-- Material provided follows --

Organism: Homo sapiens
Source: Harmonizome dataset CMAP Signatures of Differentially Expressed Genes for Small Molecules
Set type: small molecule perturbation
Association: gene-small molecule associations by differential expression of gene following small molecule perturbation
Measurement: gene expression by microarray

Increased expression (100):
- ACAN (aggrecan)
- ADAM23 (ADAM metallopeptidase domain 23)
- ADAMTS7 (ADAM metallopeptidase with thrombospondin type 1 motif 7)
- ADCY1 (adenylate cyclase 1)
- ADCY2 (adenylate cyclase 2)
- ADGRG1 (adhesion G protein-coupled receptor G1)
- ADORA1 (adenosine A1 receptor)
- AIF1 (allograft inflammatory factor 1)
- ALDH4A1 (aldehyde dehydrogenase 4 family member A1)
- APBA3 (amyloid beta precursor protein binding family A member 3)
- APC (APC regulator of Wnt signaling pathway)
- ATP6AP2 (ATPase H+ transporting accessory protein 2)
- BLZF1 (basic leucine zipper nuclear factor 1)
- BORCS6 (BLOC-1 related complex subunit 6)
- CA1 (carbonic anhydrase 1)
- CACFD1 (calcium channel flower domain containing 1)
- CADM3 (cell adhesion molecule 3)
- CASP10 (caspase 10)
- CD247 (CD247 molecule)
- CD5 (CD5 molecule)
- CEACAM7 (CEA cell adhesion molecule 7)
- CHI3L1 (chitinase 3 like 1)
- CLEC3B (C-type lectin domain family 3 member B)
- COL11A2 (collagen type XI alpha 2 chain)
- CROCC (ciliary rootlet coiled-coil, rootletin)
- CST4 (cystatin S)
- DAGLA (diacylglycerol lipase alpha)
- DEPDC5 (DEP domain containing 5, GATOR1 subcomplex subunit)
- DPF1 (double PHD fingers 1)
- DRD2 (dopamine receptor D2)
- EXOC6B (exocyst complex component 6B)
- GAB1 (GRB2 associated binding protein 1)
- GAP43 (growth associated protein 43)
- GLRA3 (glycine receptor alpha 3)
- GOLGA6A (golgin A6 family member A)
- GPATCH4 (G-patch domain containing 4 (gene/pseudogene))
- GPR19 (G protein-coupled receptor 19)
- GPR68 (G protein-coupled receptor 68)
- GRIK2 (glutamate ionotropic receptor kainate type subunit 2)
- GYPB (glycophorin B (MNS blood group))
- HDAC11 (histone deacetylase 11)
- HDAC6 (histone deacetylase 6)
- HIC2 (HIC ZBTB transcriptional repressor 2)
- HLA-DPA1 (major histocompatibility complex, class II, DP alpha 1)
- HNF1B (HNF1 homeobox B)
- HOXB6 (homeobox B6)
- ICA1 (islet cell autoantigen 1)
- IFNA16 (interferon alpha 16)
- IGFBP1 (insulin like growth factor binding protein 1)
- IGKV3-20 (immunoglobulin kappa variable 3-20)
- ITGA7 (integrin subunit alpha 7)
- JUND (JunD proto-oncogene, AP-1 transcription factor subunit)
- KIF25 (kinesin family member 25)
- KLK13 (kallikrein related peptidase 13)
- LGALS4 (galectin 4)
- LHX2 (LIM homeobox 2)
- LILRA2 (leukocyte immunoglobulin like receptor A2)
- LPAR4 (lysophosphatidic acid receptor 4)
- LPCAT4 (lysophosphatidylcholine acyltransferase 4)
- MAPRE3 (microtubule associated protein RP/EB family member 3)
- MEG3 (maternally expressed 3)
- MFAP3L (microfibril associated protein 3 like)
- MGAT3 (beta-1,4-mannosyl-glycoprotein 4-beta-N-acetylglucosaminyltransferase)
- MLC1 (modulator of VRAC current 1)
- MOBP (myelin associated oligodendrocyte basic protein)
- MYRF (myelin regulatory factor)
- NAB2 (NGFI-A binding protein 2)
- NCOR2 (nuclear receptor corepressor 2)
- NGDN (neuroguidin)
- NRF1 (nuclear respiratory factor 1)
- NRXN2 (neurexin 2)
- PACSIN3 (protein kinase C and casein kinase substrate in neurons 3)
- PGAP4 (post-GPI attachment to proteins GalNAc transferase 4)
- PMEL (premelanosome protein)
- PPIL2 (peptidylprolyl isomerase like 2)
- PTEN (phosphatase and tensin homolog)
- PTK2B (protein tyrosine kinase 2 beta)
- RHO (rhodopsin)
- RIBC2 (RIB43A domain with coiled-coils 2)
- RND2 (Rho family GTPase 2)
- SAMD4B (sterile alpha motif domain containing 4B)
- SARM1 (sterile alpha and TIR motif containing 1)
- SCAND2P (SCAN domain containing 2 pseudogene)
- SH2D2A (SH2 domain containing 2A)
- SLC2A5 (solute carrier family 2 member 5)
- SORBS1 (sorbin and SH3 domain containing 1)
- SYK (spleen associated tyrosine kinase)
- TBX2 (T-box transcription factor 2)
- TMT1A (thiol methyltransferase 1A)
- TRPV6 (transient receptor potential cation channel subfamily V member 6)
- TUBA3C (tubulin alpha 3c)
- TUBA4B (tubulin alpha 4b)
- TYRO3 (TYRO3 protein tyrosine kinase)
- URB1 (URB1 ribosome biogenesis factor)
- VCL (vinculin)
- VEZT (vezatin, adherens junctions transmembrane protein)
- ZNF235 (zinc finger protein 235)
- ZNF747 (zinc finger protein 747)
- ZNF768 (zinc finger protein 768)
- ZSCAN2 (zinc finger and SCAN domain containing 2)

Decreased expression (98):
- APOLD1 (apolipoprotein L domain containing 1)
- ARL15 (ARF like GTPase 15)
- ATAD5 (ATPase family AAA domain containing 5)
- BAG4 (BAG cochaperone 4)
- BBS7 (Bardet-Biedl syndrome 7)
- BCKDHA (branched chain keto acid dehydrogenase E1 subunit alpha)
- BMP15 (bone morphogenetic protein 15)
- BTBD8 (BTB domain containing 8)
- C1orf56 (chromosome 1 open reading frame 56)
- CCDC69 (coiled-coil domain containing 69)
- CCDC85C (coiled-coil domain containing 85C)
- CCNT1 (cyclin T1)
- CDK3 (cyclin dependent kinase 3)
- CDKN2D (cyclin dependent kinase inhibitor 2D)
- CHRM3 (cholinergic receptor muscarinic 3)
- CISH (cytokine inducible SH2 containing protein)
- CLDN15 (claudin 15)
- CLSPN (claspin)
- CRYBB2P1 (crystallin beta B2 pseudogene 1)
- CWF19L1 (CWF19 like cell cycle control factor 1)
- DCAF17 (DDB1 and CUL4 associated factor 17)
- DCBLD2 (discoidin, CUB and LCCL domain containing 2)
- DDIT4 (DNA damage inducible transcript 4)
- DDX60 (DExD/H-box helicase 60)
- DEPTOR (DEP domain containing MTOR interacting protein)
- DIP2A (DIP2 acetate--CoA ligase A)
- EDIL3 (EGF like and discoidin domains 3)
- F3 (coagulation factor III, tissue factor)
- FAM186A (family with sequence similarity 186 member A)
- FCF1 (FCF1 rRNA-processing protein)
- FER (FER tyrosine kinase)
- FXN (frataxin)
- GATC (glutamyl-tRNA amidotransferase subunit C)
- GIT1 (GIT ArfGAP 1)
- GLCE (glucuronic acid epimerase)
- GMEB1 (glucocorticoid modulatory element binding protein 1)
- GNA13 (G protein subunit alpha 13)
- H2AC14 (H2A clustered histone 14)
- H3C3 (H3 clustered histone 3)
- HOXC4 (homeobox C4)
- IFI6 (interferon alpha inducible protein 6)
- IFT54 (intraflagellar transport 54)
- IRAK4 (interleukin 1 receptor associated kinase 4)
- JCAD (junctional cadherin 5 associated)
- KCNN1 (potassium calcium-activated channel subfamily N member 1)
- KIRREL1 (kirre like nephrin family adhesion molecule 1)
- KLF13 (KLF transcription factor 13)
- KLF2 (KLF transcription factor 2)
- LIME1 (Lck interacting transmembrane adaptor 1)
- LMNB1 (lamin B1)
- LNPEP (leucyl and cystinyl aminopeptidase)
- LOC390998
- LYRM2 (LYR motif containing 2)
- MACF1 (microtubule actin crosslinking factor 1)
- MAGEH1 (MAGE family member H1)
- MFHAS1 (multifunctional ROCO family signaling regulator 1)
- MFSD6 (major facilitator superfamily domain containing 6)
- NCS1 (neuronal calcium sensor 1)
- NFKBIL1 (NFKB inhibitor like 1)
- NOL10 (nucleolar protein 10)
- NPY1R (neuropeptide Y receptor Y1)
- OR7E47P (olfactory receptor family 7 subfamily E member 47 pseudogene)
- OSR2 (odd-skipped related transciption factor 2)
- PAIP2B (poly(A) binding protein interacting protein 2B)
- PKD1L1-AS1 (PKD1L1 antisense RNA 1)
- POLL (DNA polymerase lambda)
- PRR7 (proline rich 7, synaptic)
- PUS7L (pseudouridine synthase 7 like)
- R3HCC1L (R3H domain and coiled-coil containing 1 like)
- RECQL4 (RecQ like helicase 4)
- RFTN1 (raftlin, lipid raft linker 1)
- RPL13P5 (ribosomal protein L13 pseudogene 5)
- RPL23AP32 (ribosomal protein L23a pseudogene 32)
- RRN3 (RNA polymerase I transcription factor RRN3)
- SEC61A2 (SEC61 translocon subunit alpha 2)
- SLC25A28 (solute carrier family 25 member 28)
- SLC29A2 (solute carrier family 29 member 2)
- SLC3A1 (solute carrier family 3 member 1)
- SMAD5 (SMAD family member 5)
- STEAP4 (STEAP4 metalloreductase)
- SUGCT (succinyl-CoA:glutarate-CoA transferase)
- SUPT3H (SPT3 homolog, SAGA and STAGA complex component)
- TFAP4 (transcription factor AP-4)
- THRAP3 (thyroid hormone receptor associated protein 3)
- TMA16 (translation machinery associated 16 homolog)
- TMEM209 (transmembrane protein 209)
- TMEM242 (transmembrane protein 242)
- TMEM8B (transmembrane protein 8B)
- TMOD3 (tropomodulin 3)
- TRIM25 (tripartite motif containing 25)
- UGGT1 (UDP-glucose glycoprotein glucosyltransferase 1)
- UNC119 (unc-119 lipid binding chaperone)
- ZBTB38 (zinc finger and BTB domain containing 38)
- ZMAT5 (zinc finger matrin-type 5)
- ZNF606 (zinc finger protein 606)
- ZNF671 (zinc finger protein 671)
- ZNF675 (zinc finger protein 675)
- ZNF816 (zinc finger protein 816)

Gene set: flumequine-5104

-- Material provided concluded --

The task: The expected output is every line of the records in which the string "SCAN" appears.

Your solution:
- SCAND2P (SCAN domain containing 2 pseudogene)
- ZSCAN2 (zinc finger and SCAN domain containing 2)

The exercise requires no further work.